Balancing disease control against infection risk is a defining consideration in the use of immunomodulatory therapy, which is why screening and vaccination are integral to how rheumatic diseases are studied and managed at the population level. This entry describes those principles for reference and does not provide screening intervals, drug-specific protocols, or individual prophylaxis advice.

Epidemiology

Serious infections are a leading cause of hospitalisation and excess mortality across immunosuppressed rheumatic populations, with risk influenced by disease activity, glucocorticoid exposure, and the specific immunosuppressant. The recognition that tumour-necrosis-factor inhibitors were associated with tuberculosis reactivation was an early and influential signal in this literature.

Evidence & guidelines

European League Against Rheumatism recommendations on vaccination in adult patients with autoimmune inflammatory rheumatic diseases summarise consensus on prevention, and pharmacovigilance reports such as the tuberculosis-infliximab association shaped pre-treatment screening practice.

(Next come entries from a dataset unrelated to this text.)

Organism: Homo sapiens
Source: Harmonizome dataset MotifMap Predicted Transcription Factor Targets
Set type: transcription factor
Association: target gene-transcription factor associations predicted using known transcription factor binding site motifs
Measurement: association by computational motif search

Genes (64):
AFF1 ALPK3 ARHGAP31 ATOSB CAPZA1 CARMIL2 CLVS1 CREBRF DGUOK DNMT3A DUSP7 DUSP9 EFNB1 ERBB3 ESRP1 FCER1G FOSL1 FURIN GPR25 H2AX HMGA1 JUNB LIMK1 LINC03041 LPAR4
LYN MACF1 MARCHF10 MCTS1 MED15 MFHAS1 MIR1205 MIR135B MIR137 MIR208B MIR4505 MIR5193 MLX MZB1 NBEA NCOA7 NLRP3 NR5A2 PEAR1 PKM POU4F3 PYGO2 RAB34 RETREG2 SECISBP2
SH3TC1 SIX1 SNCG TGIF2 TNS2 TPP2 TRMT1 TTN TUSC2 WNT1 ZBTB33 ZNF35 ZNF385C ZNF827

Gene list: NERF1a
TEX14 TEX14BP TEX15 TEX19 TEX2 TEX22 TEX26 TEX26-AS1 TEX26-AS2 TEX261 TEX264 TEX28 TEX30 TEX35 TEX36-AS1 TEX38 TEX41 TEX44 TEX47 TEX48 TEX51 TEX52 TEX53 TEX54 TEX55
TEX56P TEX9 TF TFAM TFAP2A TFAP2B TFAP2C TFAP2E-AS1 TFAP4 TFB1M TFB2M TFB2MP1 TFCP2 TFCP2L1 TFDP1 TFDP2 TFE3 TFEB TFEC TFF1 TFF2 TFF3 TFG TFGP1 TFIP11
TFIP11-DT TFPI TFPI2 TFPT TFR2 TFRC TG TGDS TGFA TGFA-IT1 TGFB1 TGFB1I1 TGFB2 TGFB3 TGFBI TGFBR1 TGFBR2 TGFBR3 TGFBR3L TGFBRAP1 TGIF1 TGIF2 TGIF2-RAB5IF TGILR TGM2
TGM3 TGM4 TGM5 TGM6 TGM7 TGOLN2 TGS1 TH TH2LCRR THADA THAP1 THAP10 THAP11 THAP12 THAP12P3 THAP12P5 THAP12P8 THAP2 THAP3 THAP3P1 THAP4 THAP5 THAP6 THAP7 THAP7-AS1
THAP8 THAP9 THAP9-AS1 THBD THBS1 THBS2 THBS3 THBS3-AS1 THBS4 THBS4-AS1 THEM4 THEM5 THEM6 THEMIS THEMIS2 THG1L THNSL1 THNSL2 THOC1 THOC2 THOC3 THOC5 THOC6 THOC7 THOP1
THPO THRA THRAP3 THRAP3P1 THRB THRIL THRSP THSD1 THSD4 THSD7A THSD7B THTPA THUMPD1 THUMPD2 THUMPD3 THUMPD3-AS1 THY1 THYN1 TIA1 TIAL1 TIAL1P1 TIALD TIAM1 TIAM2 TICAM1
TICAM2 TICRR TIE1 TIFA TIFAB TIGAR TIGD1 TIGD2 TIGD3 TIGD4 TIGD5 TIGD6 TIGD7 TIGIT TILRLS TIMCC TIMD4 TIMELESS TIMM10 TIMM10B TIMM13 TIMM17A TIMM17B TIMM21 TIMM22
TIMM23 TIMM23B TIMM29 TIMM44 TIMM50 TIMM8A TIMM8B TIMM9 TIMMDC1 TIMP1 TIMP2 TIMP3 TINAG TINAGL1 TINF2 TIPARP TIPE1 TIPE2 TIPE3 TIPIN TIPRL TIRAP TIRAP-AS1 TJAP1 TJP1
TJP2 TJP3 TK1 TK2 TKFC TKT TKTL1 TKTL2 TLCD1 TLCD2 TLCD3A TLCD3B TLCD4 TLCD4-RWDD3 TLCD5 TLDC2 TLE1 TLE1-DT TLE2 TLE3 TLE4 TLE5 TLE6 TLE7 TLK1
TLK2 TLK2P2 TLL1 TLL2 TLN1 TLN2 TLNRD1 TLR1 TLR10 TLR3 TLR4 TLR5 TLR6 TLR9 TLX1 TLX1NB TLX2 TM2D1 TM2D2 TM2D3 TM4SF1 TM4SF1-AS1 TM4SF18 TM4SF18-AS1 TM4SF19
TM4SF19-AS1 TM4SF20 TM4SF4 TM4SF5 TM6SF1 TM6SF2 TM7SF2 TM7SF3 TM9SF1 TM9SF2 TM9SF3 TM9SF4 TMA16 TMA7 TMA7B TMBIM1 TMBIM4 TMBIM6 TMC1 TMC2 TMC4 TMC5 TMC5-AS1 TMC6 TMC7
TMC8 TMCC1 TMCC1-DT TMCC2 TMCC3 TMCO1 TMCO2 TMCO4 TMCO5A TMCO6 TMED1 TMED10 TMED2 TMED3 TMED4 TMED5 TMED6 TMED7 TMED7-TICAM2 TMED8 TMED9 TMEFF1 TMEFF2 TMEM100 TMEM101
TMEM102 TMEM105 TMEM106A TMEM106B TMEM106C TMEM107 TMEM108 TMEM109 TMEM109-DT TMEM11 TMEM11-DT TMEM114 TMEM115 TMEM116 TMEM117 TMEM119 TMEM120A TMEM120B TMEM121 TMEM121B TMEM123 TMEM123-DT TMEM126A TMEM126B TMEM127
TMEM128 TMEM129 TMEM130 TMEM131 TMEM131L TMEM132A TMEM132B TMEM132D TMEM132D-AS1 TMEM132D-AS2 TMEM132E TMEM132E-DT TMEM134 TMEM135 TMEM138 TMEM139 TMEM140 TMEM141 TMEM143 TMEM144 TMEM145 TMEM147 TMEM147-AS1 TMEM14A TMEM14B
TMEM14B-DT TMEM14C TMEM14EP TMEM150A TMEM150B TMEM150C TMEM151B TMEM154 TMEM156 TMEM158 TMEM160 TMEM161A TMEM161B TMEM161B-DT TMEM163 TMEM164 TMEM165 TMEM167A TMEM167B TMEM168 TMEM169 TMEM17 TMEM170A TMEM170B TMEM174
TMEM175 TMEM176A TMEM176B TMEM177 TMEM178A TMEM178B TMEM179 TMEM179B TMEM18 TMEM18-DT TMEM181 TMEM182 TMEM183A TMEM183AP1 TMEM183AP2 TMEM183AP4 TMEM183AP5 TMEM183AP6 TMEM183BP TMEM184A TMEM184B TMEM184B-AS1 TMEM184C TMEM185A TMEM185B
TMEM186 TMEM187 TMEM191A TMEM191C TMEM192 TMEM196 TMEM198 TMEM198B TMEM200A TMEM200B TMEM200C TMEM201 TMEM202 TMEM203 TMEM204 TMEM205 TMEM208 TMEM209 TMEM212 TMEM213 TMEM214 TMEM215 TMEM216 TMEM217 TMEM218
TMEM219 TMEM220 TMEM220-AS1 TMEM221 TMEM222 TMEM223 TMEM225 TMEM225B TMEM229A TMEM229B TMEM230 TMEM231 TMEM232 TMEM233 TMEM234 TMEM237 TMEM238 TMEM238L TMEM239 TMEM240 TMEM242 TMEM243 TMEM244 TMEM245 TMEM248
TMEM25 TMEM250 TMEM252 TMEM253 TMEM254 TMEM255B TMEM256 TMEM256P2 TMEM258 TMEM259 TMEM26 TMEM26-AS1 TMEM260 TMEM263 TMEM263-DT TMEM265 TMEM266 TMEM267 TMEM268 TMEM269 TMEM272 TMEM273 TMEM274P TMEM277P TMEM30A-DT
TMEM30CP TMEM33 TMEM35B TMEM37 TMEM38A TMEM38B TMEM39A TMEM39B TMEM40 TMEM41A TMEM41B TMEM42 TMEM43 TMEM44 TMEM45A TMEM45B TMEM50A TMEM50B TMEM51 TMEM51-AS1 TMEM51-AS2 TMEM52 TMEM52B TMEM53 TMEM54
TMEM59 TMEM59L TMEM60 TMEM62 TMEM63A TMEM63B TMEM63C TMEM64 TMEM65 TMEM67 TMEM68 TMEM69 TMEM70 TMEM71 TMEM72 TMEM72-AS1 TMEM74 TMEM74B TMEM78 TMEM79 TMEM80 TMEM82 TMEM86A TMEM86B TMEM87A
TMEM87B TMEM89 TMEM8B TMEM9 TMEM91 TMEM92 TMEM92-AS1 TMEM94 TMEM97 TMEM97P1 TMEM98 TMEM9B TMF1 TMIGD2 TMIGD3 TMLHE TMOD1 TMOD2 TMOD3 TMOD4 TMPO TMPO-AS1 TMPOP2 TMPPE TMPRSS11A
TMPRSS11B TMPRSS11BNL TMPRSS11D TMPRSS11F TMPRSS12 TMPRSS13 TMPRSS3 TMPRSS4 TMPRSS5 TMPRSS7 TMPRSS9 TMSB10 TMSB15B TMSB4X TMSB4XP4 TMSB4Y TMT1A TMT1B TMTC1 TMTC2 TMTC3 TMTC4 TMUB1 TMUB2 TMX1
TMX2 TMX2-CTNND1 TMX3 TMX4 TNC TNFAIP1 TNFAIP2 TNFAIP3 TNFAIP6 TNFAIP8 TNFRSF10A TNFRSF10A-DT TNFRSF10B TNFRSF10B-AS1 TNFRSF10C TNFRSF10D TNFRSF11A TNFRSF11B TNFRSF12A TNFRSF13C TNFRSF14 TNFRSF18 TNFRSF19 TNFRSF1A TNFRSF21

These are cited as reference points on how the field frames infection prevention, not as directives for any individual.

History

The early association between infliximab and tuberculosis reactivation, reported through pharmacovigilance, alerted the field to reactivation risk with biologic therapy and led to routine latent-tuberculosis screening before such treatment. In parallel, vaccination in immunosuppressed rheumatic patients was systematised through successive European League Against Rheumatism recommendations.

Debates

How should live vaccines be handled under immunosuppression?: The safety and timing of live vaccines in patients receiving immunosuppressive or biologic therapy remain a nuanced question that vaccination recommendations address with caution, balancing infection prevention against theoretical risks.

Seminal works

keane-2001
vanassen-2011
furer-2020

Frequently asked questions

Why are patients with rheumatic disease at higher risk of infection?: Both the disease's immune dysregulation and the immunosuppressive therapies used to control it impair host defence, increasing susceptibility to common, opportunistic, and reactivation infections.
Why is tuberculosis screening done before starting some biologics?: Tumour-necrosis-factor inhibitors are associated with reactivation of latent tuberculosis, so screening for latent infection before starting such therapy became standard practice after this risk was recognised.